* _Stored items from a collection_
# # #
Organism: Homo sapiens
Source: Harmonizome dataset CMAP Signatures of Differentially Expressed Genes for Small Molecules
Set type: small molecule perturbation
Association: gene-small molecule associations by differential expression of gene following small molecule perturbation
Measurement: gene expression by microarray

Increased expression (99):
- ADCY7 (adenylate cyclase 7)
- AGPAT3 (1-acylglycerol-3-phosphate O-acyltransferase 3)
- AKT2 (AKT serine/threonine kinase 2)
- ALPK1 (alpha kinase 1)
- APBB2 (amyloid beta precursor protein binding family B member 2)
- ASPH (aspartate beta-hydroxylase)
- BCAS1 (brain enriched myelin associated protein 1)
- CD80 (CD80 molecule)
- CD82 (CD82 molecule)
- CDC42BPA (CDC42 binding protein kinase alpha)
- CEP104 (centrosomal protein 104)
- CLEC3B (C-type lectin domain family 3 member B)
- COL5A2 (collagen type V alpha 2 chain)
- CYSLTR2 (cysteinyl leukotriene receptor 2)
- DAPK3 (death associated protein kinase 3)
- DLC1 (DLC1 Rho GTPase activating protein)
- DNAJA4 (DnaJ heat shock protein family (Hsp40) member A4)
- DNAJB5 (DnaJ heat shock protein family (Hsp40) member B5)
- DOHH (deoxyhypusine hydroxylase)
- ENGASE (endo-beta-N-acetylglucosaminidase)
- ENPP4 (ectonucleotide pyrophosphatase/phosphodiesterase 4)
- EPHX2 (epoxide hydrolase 2)
- ERC1 (ELKS/RAB6-interacting/CAST family member 1)
- ERN2 (endoplasmic reticulum to nucleus signaling 2)
- EXTL3 (exostosin like glycosyltransferase 3)
- F3 (coagulation factor III, tissue factor)
- FBLN1 (fibulin 1)
- FBXO2 (F-box protein 2)
- FBXO9 (F-box protein 9)
- GNG13 (G protein subunit gamma 13)
- GPC1 (glypican 1)
- GPR21 (G protein-coupled receptor 21)
- GUSBP3 (GUSB pseudogene 3)
- HBEGF (heparin binding EGF like growth factor)
- HDAC7 (histone deacetylase 7)
- HFE (homeostatic iron regulator)
- HMGN5 (high mobility group nucleosome binding domain 5)
- HOMER3 (homer scaffold protein 3)
- HOXC10 (homeobox C10)
- IPPK (inositol-pentakisphosphate 2-kinase)
- ITPR1 (inositol 1,4,5-trisphosphate receptor type 1)
- KLF9 (KLF transcription factor 9)
- LAMB1 (laminin subunit beta 1)
- LINC00115 (long independently transcribed non-coding RNA 115)
- LOC729164
- LRRC14 (leucine rich repeat containing 14)
- MAPK8 (mitogen-activated protein kinase 8)
- MAPRE2 (microtubule associated protein RP/EB family member 2)
- MLLT10 (MLLT10 histone lysine methyltransferase DOT1L cofactor)
- MST1L (macrophage stimulating 1 like (pseudogene))
- MUL1 (mitochondrial E3 ubiquitin protein ligase 1)
- NF2 (NF2, moesin-ezrin-radixin like (MERLIN) tumor suppressor)
- NNAT (neuronatin)
- NUMA1 (nuclear mitotic apparatus protein 1)
- OGA (O-GlcNAcase)
- PGAP1 (post-GPI attachment to proteins inositol deacylase 1)
- PHF20L1 (PHD finger protein 20 like 1)
- PIDD1 (p53-induced death domain protein 1)
- PKNOX1 (PBX/knotted 1 homeobox 1)
- PKNOX2 (PBX/knotted 1 homeobox 2)
- PLCB3 (phospholipase C beta 3)
- PLK3 (polo like kinase 3)
- PPP2R5B (protein phosphatase 2 regulatory subunit B'beta)
- PPP4R3A (protein phosphatase 4 regulatory subunit 3A)
- PRDX2 (peroxiredoxin 2)
- PRODH (proline dehydrogenase 1)
- PRSS53 (serine protease 53)
- PTCRA (pre T cell antigen receptor alpha)
- PTPN14 (protein tyrosine phosphatase non-receptor type 14)
- RAB2A (RAB2A, member RAS oncogene family)
- RAB6A (RAB6A, member RAS oncogene family)
- RALGPS2 (Ral GEF with PH domain and SH3 binding motif 2)
- RBPMS (RNA binding protein, mRNA processing factor)
- REC8 (REC8 meiotic cohesin complex component)
- RHBG (Rh family B glycoprotein)
- RNASE2 (ribonuclease A family member 2)
- RPS28 (ribosomal protein S28)
- RTEL1 (regulator of telomere elongation helicase 1)
- SCD5 (stearoyl-CoA desaturase 5)
- SCG2 (secretogranin II)
- SDC2 (syndecan 2)
- SETD1A (SET domain containing 1A, histone lysine methyltransferase)
- SIK3 (SIK family kinase 3)
- SLC7A7 (solute carrier family 7 member 7)
- SPART (spartin)
- SPDEF (SAM pointed domain containing ETS transcription factor)
- SPHK2 (sphingosine kinase 2)
- ST3GAL5 (ST3 beta-galactoside alpha-2,3-sialyltransferase 5)
- TCF3 (transcription factor 3)
- TCHH (trichohyalin)
- TGM2 (transglutaminase 2)
- TLE1 (TLE family member 1, transcriptional corepressor)
- TMC7 (transmembrane channel like 7)
- TPMT (thiopurine S-methyltransferase)
- TRD (T cell receptor delta locus)
- TTC38 (tetratricopeptide repeat domain 38)
- YIPF4 (Yip1 domain family member 4)
- ZBTB33 (zinc finger and BTB domain containing 33)
- ZNF573 (zinc finger protein 573)

Decreased expression (97):
ALOX12P2, APBB3, ARRB1, ASPHD1, BRD9, C1orf159, CAMK1, CAPG, CCDC92, CENPQ, CEP170B, CEP85, CFD, CHKB, CHML, CLCN6, CORO2A, DGKD, DOC2A, DUSP2, DYNC2H1, EFL1, EGLN3, EPHA2, EPPK1,
ERCC4, FBXO31, GAMT, GARRE1, GCHFR, GID4, GNG4, GNG7, GPATCH2L, GRTP1, H2AC13, H2AC17, HP1BP3, HSPA1L, HSPA2, HYAL2, IL15RA, IRF1, ITGA5, KCNN4, KLHL25, KLHL26, LIG4, LIN7A, LRIG2,
LRP2, MBOAT2, MCOLN3, MEIS1, MID1IP1, MINDY3, NDE1, OSMR, PALS2, PC, PEX26, PLA2G10, PLEKHA6, PMCH, PRELID3A, PRR14L, RAB11FIP5, RHBDF2, RIPK1, RNF121, SERPINA5, SH2D4A, SH3BGR, SIX1, SLC16A2,
SLC22A14, SLC2A6, SLC38A10, SMPD2, STARD3, STARD5, TDRD1, TOE1, TRAIP, TTC33, VEGFB, VEGFC, WDR4, YBX2, ZBED1, ZBTB48, ZDHHC13, ZNF16, ZNF211, ZNF350, ZNF423, ZNF510

Set: sulfaguanidine-1495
# # #
* _WHAT YOU ARE ASKED TO DO_
Transcribe the records above exactly, beginning at the line that contains "- MAPRE2 (microtubule" and ending with the line that contains "- NNAT (neuronatin)", both included, and nothing else.

* _ANSWER SPACE_
- MAPRE2 (microtubule associated protein RP/EB family member 2)
- MLLT10 (MLLT10 histone lysine methyltransferase DOT1L cofactor)
- MST1L (macrophage stimulating 1 like (pseudogene))
- MUL1 (mitochondrial E3 ubiquitin protein ligase 1)
- NF2 (NF2, moesin-ezrin-radixin like (MERLIN) tumor suppressor)
- NNAT (neuronatin)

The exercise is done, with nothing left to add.